Work to be completed: Could you output the complete listing given below exactly?

Data to process:
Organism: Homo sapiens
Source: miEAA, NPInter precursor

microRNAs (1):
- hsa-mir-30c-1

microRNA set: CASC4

Answer to this task:
Organism: Homo sapiens
Source: miEAA, NPInter precursor

microRNAs (1):
- hsa-mir-30c-1

microRNA set: CASC4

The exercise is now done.